Chicken & Vegetable Stir Fry with Cashew Rice
Adapted from Cooking Light magazine
- 1 batch Alton Brown’s Baked Brown Rice, recipe follows
- 1/3 cup chopped green onions
- 1/4 cup dry-roasted cashews, salted and coarsely chopped
- 1/2 teaspoon salt
- 2/3 cup chicken stock
- 2 tablespoons cornstarch, divided
- 3 tablespoons soy sauce, divided
- 2 tablespoons honey
- 1 pound boneless skinless chicken breasts, cut into 1/2-inch cubes
- 1 tablespoon canola oil, divided
- 1 tablespoon grated peeled fresh ginger
- 2 garlic cloves, minced
- 2 cups sugar snap peas, trimmed (about 6 ounces)
- 1 cup chopped red bell pepper (about 1)
- 1 can sliced water chestnuts
- Cook the rice according to the recipe below. Stir in 1/3 cup chopped green onions, and chopped dry-roasted cashews; set aside, and keep warm.
- Whisk together 2/3 cup chicken broth, 1 tablespoon cornstarch, 2 tablespoons soy sauce, and honey in a small bowl, and set aside.
- Combine chicken, remaining 1 tablespoon cornstarch, and the remaining 1 tablespoon soy sauce in a bowl, tossing well to coat. Heat 2 teaspoons oil in a large nonstick skillet over medium-high heat. Add chicken; sauté 4-6 minutes or until browned. Remove from pan.
- Add remaining 1 teaspoon oil to pan. Add water chestnuts, ginger, and garlic; sauté 1 minute. Add peas and bell pepper to pan; sauté 1 minute. Stir in pork; sauté 1 minute. Add reserved broth mixture to pan. Bring to a boil; cook 1 minute or until thick, stirring constantly. Serve over cashew rice.
Nutritional Information (For 1 & 1/2 cups of chicken mixture, and 1/2 cup cashew rice): Calories: 460 (23% from fat), Fat: 11.8g (sat 2.5g,mono 6.2g,poly 2.3g), Protein: 31.8g, Carbohydrate: 55.9g, Fiber: 3.6g, Cholesterol: 74mg, Iron:4.6mg, Sodium:787mg, Calcium:73mg
Note: This recipe is flexible; almost a method, rather than a recipe. The original called for pork, onions, and mushrooms, but I made the swaps as you see above–and it was just as good. Broccoli would also be at home here, or maybe those baby corns, bamboo shoots, some carrots, cabbage, or bok choy. It could be spiced up with red pepper flakes, if that’s more to your liking. I’d add about 1/4th of a teaspoon to the remainder of the sauce, if you want a spicier dish.

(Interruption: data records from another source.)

A KEGG organism pathway
Organism: Roseicyclus marinus (Prokaryotes > Bacteria > Alphaproteobacteria > Roseicyclus)

Reactions:
1-Acyl-sn-glycerol 3-phosphate => Phosphatidate. Phosphatidate + CoA <=> 1-Acyl-sn-glycerol 3-phosphate + Acyl-CoA (R02241, EC 2.3.1.51). Catalysed by 1-acyl-sn-glycerol-3-phosphate acyltransferase: MACH21_30360.
Glycerol => sn-Glycerol 3-phosphate. ATP + Glycerol <=> ADP + sn-Glycerol 3-phosphate (R00847, EC 2.7.1.30). Catalysed by glycerol kinase: glpK (MACH21_09960).
Acyl phosphate + sn-Glycerol 3-phosphate => 1-Acyl-sn-glycerol 3-phosphate. Acyl phosphate + sn-Glycerol 3-phosphate <=> 1-Acyl-sn-glycerol 3-phosphate + Orthophosphate (R12241, EC 2.3.1.275). Catalysed by acyl phosphate:glycerol-3-phosphate acyltransferase: plsY (MACH21_02220).
Digalactosyl-diacylglycerol => 1,2-Diacyl-3-beta-D-galactosyl-sn-glycerol. Digalactosyl-diacylglycerol + H2O <=> 1,2-Diacyl-3-beta-D-galactosyl-sn-glycerol + D-Galactose (R04470, EC 3.2.1.22). Catalysed by alpha-galactosidase: MACH21_31500.
D-Glyceraldehyde <=> D-Glycerate. D-Glyceraldehyde + NAD+ + H2O <=> D-Glycerate + NADH + H+ (R01752, EC 1.2.1.3). Catalysed by aldehyde dehydrogenase (NAD+): MACH21_03010, MACH21_04580, MACH21_09090, ald_1 (MACH21_27630).
D-Glycerate => 2-Phospho-D-glycerate. D-Glycerate + ATP <=> 2-Phospho-D-glycerate + ADP (R08572, EC 2.7.1.165). Catalysed by glycerate 2-kinase: MACH21_01950.
Acyl-[acyl-carrier protein] => Acyl phosphate. Acyl-[acyl-carrier protein] + Orthophosphate <=> Acyl phosphate + Acyl-carrier protein (R12240, EC 2.3.1.274). Catalysed by phosphate acyltransferase: plsX (MACH21_18030).

Compounds on the map:
UDP-glucose; Acyl-CoA; sn-Glycerol 3-phosphate; D-Glucose 1-phosphate; Glycerone phosphate; Glycerol; Fatty acid; Acyl-[acyl-carrier protein]; Glycerone; 3-Phospho-D-glycerate; D-Glycerate; Phosphatidate; Triacylglycerol; D-Glyceraldehyde; 2-Phospho-D-glycerate; 1,2-Diacyl-sn-glycerol; 1-Acyl-sn-glycerol 3-phosphate; 3-Hydroxypropanal; 1-Acylglycerol; Acyl phosphate; Propane-1,3-diol; 1,2-Diacyl-3-beta-D-galactosyl-sn-glycerol; 3-D-Glucosyl-1,2-diacylglycerol; 2-Acyl-3-O-(beta-D-galactosyl)-sn-glycerol; 1,2-Diacyl-3-[3-(alpha-D-N-acetylneuraminyl)-beta-D-galactosyl]-sn-glycerol; 3-beta-D-Galactosyl-sn-glycerol; Digalactosyl-diacylglycerol; Acyl1-monogalactosyl-diacylglycerol; Diglucosyldiacylglycerol; Glycerophosphoglycoglycerolipid; Lipoteichoic acid; 1,2-Diacyl-3-alpha-D-glucosyl-sn-glycerol; alpha-Kojibiosyldiacylglycerol; UDP-6-sulfoquinovose; Sulfoquinovosyldiacylglycerol; Glycerophosphoglycoglycerolipid; Lipoteichoic acid; 1,2-Diacyl-3-O-[beta-D-galactosyl-(1->6)-beta-D-galactosyl]-sn-glycerol

The pathway described above: Glycerolipid metabolism - Roseicyclus marinus
KEGG pathway rmai00561
Class: Metabolism > Lipid metabolism

Related pathways:
Glycolysis / Gluconeogenesis; Fatty acid degradation; Glycerophospholipid metabolism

Alton Brown’s Baked Brown Rice
This is by far the easiest and best brown rice recipe I’ve come across. It’s literally fool-proof, and after you taste the chewy, nutty texture, you’ll never go back to Minute Rice again.
- 1 1/2 cups brown rice, medium or short grain
- 2 1/2 cups water
- 1 tablespoon unsalted butter
- 1 teaspoon kosher salt
- Preheat the oven to 375 degrees F.
- Place the rice into an 8-inch square glass baking dish.
- Bring the water, butter, and salt just to a boil in a kettle or covered saucepan. Once the water boils, pour it over the rice, stir to combine, and cover the dish tightly with heavy-duty aluminum foil. Bake on the middle rack of the oven for 1 hour.
- After 1 hour, remove cover and fluff the rice with a fork. Serve immediately.